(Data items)
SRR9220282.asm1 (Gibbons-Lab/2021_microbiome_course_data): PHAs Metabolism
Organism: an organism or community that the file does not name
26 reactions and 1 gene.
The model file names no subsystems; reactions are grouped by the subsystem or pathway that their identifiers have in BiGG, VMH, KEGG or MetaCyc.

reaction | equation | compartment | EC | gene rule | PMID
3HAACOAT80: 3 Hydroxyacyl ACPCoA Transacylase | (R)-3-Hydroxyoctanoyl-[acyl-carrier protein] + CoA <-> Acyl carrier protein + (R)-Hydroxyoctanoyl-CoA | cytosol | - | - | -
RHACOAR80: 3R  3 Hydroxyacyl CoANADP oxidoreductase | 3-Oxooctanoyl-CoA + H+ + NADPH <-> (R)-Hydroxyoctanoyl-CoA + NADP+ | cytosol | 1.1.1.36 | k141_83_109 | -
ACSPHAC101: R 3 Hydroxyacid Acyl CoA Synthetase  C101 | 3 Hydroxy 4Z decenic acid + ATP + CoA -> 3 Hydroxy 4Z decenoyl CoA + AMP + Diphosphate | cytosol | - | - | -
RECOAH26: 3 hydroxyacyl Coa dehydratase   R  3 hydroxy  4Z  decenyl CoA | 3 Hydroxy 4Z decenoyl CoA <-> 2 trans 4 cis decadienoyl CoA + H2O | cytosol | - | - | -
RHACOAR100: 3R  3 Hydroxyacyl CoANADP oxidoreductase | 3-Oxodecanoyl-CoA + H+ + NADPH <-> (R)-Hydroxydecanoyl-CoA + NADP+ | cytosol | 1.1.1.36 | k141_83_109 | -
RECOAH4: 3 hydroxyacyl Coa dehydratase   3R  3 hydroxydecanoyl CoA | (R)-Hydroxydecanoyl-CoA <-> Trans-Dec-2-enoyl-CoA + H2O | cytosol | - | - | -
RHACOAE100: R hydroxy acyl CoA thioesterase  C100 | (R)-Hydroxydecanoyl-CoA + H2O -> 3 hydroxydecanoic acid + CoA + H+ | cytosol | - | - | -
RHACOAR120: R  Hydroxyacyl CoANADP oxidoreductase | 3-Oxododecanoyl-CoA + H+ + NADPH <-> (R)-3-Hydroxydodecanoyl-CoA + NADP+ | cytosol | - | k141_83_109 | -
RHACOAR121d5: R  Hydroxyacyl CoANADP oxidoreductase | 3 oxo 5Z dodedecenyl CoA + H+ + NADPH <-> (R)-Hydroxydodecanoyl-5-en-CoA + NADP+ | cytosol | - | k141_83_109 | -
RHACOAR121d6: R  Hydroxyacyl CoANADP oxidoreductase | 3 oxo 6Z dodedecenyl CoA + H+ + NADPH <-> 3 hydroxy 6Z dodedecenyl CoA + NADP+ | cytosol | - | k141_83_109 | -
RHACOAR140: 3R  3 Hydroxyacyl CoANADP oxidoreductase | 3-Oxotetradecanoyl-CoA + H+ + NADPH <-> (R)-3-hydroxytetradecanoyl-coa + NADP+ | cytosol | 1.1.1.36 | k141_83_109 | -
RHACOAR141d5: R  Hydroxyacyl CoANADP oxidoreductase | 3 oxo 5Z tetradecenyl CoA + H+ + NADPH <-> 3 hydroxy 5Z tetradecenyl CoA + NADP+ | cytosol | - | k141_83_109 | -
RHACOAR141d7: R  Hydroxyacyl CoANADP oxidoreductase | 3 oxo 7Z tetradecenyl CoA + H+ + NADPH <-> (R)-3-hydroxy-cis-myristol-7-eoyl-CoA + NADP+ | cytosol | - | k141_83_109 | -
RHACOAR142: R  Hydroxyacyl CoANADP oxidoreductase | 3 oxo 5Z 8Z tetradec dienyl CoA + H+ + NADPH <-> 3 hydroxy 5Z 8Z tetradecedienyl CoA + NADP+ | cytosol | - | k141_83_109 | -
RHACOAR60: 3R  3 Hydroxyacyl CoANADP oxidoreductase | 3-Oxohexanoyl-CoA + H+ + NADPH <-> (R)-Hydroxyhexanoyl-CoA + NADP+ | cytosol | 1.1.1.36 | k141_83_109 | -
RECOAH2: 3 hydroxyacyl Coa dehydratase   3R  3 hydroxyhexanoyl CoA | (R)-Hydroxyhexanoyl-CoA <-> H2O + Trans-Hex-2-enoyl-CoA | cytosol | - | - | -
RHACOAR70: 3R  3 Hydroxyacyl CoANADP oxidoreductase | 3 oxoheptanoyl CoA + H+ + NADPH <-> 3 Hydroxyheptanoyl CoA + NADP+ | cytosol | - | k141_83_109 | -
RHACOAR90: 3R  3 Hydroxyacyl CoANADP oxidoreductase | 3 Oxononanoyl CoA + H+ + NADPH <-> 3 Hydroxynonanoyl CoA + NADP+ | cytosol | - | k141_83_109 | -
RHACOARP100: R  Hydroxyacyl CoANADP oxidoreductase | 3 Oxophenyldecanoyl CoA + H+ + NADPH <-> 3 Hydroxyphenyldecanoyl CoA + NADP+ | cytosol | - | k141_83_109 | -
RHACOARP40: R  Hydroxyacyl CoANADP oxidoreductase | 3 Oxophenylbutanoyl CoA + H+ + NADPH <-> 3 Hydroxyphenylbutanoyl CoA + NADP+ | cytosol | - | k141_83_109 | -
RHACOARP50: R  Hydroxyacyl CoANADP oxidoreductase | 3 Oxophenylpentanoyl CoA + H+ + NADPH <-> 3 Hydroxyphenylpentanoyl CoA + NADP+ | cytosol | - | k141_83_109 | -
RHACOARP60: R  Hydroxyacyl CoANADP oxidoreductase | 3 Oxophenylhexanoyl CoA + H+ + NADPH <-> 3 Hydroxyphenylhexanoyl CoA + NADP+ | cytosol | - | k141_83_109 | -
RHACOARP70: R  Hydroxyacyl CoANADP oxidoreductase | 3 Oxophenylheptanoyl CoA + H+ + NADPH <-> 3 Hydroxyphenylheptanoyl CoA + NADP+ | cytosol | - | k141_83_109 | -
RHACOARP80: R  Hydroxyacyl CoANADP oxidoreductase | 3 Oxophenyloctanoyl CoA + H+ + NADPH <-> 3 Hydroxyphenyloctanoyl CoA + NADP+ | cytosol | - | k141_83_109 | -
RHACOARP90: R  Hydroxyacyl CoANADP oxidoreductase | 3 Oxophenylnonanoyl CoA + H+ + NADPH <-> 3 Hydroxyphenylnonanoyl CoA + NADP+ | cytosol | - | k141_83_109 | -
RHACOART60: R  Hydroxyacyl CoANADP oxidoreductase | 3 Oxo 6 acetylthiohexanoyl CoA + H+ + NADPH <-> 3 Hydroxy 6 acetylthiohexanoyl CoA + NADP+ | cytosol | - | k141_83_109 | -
---
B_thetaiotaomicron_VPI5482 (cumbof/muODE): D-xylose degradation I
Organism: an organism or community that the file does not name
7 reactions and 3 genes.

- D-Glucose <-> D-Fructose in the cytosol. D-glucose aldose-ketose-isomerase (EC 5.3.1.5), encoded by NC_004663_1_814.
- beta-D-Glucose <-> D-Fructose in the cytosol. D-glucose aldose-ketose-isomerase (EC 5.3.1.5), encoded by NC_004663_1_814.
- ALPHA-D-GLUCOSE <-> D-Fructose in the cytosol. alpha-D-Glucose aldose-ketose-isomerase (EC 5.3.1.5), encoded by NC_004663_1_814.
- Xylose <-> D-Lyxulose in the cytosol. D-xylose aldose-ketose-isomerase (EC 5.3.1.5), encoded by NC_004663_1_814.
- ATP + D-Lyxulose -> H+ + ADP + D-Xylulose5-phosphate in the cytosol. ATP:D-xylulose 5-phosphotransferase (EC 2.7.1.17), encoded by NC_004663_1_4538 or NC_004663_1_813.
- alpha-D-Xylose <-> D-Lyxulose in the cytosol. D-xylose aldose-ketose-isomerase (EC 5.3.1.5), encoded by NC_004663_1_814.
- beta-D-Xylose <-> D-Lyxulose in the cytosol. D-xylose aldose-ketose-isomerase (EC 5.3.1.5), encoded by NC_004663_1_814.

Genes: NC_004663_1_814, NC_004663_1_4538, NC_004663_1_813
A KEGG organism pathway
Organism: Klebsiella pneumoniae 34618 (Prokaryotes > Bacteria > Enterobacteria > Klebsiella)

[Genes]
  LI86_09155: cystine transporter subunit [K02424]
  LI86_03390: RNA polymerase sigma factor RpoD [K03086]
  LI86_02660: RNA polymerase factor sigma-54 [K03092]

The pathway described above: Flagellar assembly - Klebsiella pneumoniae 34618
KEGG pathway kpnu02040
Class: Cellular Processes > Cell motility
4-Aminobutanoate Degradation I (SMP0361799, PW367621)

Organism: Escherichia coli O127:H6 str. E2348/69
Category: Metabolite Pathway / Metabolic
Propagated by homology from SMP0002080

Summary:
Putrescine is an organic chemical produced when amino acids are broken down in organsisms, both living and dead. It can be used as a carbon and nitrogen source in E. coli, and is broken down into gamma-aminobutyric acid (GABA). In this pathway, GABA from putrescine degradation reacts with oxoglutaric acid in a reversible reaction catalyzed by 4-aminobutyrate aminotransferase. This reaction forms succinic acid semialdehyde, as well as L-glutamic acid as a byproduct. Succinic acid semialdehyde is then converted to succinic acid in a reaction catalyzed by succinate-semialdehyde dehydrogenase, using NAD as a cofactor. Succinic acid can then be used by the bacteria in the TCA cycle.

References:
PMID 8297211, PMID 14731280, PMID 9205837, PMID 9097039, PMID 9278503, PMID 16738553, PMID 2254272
--
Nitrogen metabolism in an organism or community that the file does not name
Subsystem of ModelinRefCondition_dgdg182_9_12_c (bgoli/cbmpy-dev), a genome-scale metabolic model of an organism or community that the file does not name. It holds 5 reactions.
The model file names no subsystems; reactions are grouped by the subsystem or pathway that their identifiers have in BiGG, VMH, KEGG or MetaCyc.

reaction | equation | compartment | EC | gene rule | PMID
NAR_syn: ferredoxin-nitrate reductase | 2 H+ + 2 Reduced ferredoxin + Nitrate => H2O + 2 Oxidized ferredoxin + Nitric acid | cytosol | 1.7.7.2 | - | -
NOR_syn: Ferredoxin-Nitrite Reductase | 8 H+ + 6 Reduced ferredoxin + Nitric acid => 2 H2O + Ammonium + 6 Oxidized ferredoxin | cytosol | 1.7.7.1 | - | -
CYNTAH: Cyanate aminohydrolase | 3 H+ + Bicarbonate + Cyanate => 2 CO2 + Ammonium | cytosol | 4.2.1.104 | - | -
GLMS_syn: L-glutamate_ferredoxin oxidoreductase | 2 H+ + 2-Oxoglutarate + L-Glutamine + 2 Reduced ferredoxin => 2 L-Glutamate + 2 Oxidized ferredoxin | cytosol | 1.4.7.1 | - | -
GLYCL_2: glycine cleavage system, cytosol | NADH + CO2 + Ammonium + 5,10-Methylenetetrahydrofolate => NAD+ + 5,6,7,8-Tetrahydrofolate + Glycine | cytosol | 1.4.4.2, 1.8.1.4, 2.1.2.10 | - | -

__Exercise aim__
Only lines containing the string "pneumoniae" belong in the answer; find them in the data above and copy them.

__Answer for the task__
Organism: Klebsiella pneumoniae 34618 (Prokaryotes > Bacteria > Enterobacteria > Klebsiella)
The pathway described above: Flagellar assembly - Klebsiella pneumoniae 34618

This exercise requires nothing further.